▶ YOUR INSTRUCTIONS:
Scan the entries below. Return every line that includes "ubiD".

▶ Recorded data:
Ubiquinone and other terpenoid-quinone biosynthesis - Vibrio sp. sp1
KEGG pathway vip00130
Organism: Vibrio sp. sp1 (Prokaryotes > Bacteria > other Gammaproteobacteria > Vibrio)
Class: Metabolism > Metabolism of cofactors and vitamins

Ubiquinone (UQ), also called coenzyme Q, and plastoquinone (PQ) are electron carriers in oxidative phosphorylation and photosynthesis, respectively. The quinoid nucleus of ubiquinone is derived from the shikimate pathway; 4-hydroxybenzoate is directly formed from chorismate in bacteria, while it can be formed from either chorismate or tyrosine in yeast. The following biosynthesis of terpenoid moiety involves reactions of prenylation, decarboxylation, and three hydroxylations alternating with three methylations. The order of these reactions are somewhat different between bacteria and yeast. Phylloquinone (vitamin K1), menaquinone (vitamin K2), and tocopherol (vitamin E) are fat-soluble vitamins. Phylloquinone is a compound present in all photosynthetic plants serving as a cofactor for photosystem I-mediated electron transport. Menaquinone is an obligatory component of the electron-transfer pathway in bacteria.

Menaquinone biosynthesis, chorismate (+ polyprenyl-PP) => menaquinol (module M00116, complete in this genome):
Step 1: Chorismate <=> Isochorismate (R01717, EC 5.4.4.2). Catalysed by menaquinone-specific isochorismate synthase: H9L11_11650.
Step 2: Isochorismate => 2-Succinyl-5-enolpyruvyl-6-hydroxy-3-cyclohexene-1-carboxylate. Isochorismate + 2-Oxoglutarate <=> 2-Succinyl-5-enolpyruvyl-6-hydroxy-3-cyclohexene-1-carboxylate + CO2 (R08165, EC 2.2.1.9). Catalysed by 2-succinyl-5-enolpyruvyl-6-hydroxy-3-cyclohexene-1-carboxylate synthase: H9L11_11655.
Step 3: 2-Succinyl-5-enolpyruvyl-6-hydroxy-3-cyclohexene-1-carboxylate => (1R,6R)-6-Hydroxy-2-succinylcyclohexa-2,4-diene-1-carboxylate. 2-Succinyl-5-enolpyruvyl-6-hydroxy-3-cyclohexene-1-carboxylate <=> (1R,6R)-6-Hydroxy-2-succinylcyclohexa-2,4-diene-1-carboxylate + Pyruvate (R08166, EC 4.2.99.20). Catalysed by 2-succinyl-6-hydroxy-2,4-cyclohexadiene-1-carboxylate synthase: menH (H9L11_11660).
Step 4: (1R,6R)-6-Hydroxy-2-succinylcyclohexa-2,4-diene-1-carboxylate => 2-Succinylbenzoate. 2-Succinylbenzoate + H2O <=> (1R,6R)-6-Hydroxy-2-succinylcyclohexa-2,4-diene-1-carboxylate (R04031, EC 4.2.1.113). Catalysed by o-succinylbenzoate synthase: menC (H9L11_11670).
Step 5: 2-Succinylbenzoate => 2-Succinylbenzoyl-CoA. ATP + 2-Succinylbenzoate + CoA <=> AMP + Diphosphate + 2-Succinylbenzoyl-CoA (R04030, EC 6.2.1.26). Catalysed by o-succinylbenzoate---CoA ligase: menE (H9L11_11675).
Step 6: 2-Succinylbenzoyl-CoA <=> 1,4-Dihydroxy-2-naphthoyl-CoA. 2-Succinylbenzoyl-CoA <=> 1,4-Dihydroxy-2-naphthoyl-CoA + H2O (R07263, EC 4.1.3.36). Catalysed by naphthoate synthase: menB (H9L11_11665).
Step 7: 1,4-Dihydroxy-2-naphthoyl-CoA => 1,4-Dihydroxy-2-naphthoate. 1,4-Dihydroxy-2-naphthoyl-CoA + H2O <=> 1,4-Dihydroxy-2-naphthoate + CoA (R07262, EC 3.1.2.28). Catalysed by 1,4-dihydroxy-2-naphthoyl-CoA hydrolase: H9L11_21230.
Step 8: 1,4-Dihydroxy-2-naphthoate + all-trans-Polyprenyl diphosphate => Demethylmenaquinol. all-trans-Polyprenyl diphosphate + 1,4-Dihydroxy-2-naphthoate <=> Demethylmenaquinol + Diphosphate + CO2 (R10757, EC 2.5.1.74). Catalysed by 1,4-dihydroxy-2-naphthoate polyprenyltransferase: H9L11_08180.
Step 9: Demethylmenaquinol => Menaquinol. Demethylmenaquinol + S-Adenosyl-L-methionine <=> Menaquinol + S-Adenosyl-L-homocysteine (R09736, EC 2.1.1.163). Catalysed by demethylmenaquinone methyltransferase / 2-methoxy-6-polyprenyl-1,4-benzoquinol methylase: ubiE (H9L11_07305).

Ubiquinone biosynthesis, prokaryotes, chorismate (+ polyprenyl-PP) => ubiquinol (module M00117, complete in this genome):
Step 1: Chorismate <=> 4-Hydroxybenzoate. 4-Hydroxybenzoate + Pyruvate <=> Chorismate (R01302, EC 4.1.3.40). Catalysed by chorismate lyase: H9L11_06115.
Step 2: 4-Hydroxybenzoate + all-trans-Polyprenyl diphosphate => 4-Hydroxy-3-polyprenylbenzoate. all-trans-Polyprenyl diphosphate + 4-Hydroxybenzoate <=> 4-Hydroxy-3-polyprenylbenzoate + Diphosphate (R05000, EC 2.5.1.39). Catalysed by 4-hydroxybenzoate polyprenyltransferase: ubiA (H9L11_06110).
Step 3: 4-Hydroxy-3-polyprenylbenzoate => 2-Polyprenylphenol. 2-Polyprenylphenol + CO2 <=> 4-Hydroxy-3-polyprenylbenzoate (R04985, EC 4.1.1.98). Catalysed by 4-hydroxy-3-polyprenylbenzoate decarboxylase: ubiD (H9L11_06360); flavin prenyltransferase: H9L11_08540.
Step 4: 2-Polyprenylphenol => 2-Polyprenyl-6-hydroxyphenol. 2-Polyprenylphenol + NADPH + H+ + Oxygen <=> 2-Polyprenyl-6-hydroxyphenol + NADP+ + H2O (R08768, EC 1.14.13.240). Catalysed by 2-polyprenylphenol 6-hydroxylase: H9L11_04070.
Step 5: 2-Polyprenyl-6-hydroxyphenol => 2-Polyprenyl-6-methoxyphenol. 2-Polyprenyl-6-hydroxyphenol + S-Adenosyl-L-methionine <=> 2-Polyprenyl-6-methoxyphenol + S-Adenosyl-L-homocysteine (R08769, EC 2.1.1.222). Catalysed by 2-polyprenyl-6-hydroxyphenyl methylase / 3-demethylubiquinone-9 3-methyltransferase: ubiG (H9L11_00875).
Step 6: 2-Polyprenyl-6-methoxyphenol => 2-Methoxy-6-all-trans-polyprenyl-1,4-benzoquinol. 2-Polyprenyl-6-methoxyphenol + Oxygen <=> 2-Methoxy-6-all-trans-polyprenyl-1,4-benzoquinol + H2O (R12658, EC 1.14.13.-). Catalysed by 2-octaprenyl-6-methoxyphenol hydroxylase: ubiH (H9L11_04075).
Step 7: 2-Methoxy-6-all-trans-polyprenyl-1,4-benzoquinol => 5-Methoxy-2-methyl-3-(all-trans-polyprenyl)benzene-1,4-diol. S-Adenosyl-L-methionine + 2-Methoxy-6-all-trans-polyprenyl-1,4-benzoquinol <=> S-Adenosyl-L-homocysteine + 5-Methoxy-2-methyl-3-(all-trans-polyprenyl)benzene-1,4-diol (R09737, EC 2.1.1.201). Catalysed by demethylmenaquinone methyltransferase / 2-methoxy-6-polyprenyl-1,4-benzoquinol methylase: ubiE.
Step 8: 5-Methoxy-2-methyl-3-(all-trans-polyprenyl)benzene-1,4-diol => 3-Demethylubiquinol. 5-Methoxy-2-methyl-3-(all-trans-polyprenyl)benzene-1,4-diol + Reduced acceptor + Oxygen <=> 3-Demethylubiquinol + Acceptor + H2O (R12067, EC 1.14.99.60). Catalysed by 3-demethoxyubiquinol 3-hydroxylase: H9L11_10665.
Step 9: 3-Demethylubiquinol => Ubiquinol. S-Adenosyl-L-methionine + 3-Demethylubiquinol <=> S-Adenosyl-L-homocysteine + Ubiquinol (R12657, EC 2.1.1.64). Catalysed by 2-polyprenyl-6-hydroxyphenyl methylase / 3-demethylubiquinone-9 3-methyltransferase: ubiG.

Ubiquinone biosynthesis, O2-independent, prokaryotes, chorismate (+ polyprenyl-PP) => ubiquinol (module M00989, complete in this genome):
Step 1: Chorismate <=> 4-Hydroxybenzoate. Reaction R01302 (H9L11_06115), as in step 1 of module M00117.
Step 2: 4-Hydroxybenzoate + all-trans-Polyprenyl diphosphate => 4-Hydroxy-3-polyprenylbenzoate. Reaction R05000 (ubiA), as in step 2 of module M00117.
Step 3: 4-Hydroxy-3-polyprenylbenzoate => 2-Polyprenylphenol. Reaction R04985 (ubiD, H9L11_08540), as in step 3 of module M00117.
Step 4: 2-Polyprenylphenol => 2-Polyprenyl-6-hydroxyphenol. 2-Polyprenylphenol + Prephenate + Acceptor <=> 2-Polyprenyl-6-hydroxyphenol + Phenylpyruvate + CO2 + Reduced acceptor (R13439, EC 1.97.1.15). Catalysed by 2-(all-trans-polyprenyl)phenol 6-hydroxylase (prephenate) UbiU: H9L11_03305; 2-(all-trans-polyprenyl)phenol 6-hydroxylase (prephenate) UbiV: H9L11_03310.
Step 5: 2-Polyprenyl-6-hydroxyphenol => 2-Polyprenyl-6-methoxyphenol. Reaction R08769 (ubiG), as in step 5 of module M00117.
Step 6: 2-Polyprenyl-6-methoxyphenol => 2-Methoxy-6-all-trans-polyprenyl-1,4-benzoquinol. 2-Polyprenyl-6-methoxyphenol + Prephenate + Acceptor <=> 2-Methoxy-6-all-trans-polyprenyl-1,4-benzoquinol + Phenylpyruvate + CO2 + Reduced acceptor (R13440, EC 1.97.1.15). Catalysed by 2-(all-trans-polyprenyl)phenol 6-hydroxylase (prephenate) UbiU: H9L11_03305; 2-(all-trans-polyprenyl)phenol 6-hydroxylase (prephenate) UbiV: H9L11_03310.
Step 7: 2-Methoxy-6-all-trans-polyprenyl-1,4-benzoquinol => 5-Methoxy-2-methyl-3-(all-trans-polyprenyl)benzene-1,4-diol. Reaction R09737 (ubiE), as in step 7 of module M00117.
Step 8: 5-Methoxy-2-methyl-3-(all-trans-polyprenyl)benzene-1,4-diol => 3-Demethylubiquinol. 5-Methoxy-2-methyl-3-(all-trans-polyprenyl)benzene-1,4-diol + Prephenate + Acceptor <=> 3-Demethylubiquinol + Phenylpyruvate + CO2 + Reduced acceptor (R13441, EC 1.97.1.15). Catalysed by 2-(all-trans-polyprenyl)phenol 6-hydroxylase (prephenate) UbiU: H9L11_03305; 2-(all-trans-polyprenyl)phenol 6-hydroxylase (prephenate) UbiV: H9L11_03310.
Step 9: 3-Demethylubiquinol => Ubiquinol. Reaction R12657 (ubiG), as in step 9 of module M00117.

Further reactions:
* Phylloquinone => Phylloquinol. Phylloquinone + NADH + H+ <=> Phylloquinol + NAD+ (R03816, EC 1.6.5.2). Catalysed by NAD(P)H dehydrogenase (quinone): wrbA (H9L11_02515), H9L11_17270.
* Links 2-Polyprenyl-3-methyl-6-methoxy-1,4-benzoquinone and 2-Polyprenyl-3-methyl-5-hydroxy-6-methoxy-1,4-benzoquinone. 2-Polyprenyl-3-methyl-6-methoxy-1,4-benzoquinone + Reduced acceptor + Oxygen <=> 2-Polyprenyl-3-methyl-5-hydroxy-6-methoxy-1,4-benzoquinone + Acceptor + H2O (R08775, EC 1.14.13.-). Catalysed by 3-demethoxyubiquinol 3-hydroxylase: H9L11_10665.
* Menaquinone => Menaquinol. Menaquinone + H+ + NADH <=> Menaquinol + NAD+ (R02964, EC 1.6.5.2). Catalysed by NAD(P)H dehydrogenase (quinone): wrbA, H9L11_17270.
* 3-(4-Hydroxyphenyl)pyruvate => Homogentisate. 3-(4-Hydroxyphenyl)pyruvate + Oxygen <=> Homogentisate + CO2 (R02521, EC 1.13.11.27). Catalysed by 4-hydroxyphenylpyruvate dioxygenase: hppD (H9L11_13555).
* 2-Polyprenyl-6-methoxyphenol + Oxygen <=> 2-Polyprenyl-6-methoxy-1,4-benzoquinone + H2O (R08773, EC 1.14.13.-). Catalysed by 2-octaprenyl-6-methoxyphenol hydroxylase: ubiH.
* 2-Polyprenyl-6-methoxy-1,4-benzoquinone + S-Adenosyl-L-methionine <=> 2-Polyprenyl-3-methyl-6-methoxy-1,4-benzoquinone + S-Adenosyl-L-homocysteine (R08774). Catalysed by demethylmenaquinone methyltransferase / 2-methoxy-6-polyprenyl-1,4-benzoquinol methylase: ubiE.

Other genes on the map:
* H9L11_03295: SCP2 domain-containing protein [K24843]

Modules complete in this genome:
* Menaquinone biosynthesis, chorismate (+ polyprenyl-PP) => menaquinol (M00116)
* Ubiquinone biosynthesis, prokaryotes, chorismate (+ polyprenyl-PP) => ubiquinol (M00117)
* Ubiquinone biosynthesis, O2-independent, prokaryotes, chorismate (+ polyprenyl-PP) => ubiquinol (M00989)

▶ EXERCISE RESPONSE:
Step 3: 4-Hydroxy-3-polyprenylbenzoate => 2-Polyprenylphenol. 2-Polyprenylphenol + CO2 <=> 4-Hydroxy-3-polyprenylbenzoate (R04985, EC 4.1.1.98). Catalysed by 4-hydroxy-3-polyprenylbenzoate decarboxylase: ubiD (H9L11_06360); flavin prenyltransferase: H9L11_08540.
Step 3: 4-Hydroxy-3-polyprenylbenzoate => 2-Polyprenylphenol. Reaction R04985 (ubiD, H9L11_08540), as in step 3 of module M00117.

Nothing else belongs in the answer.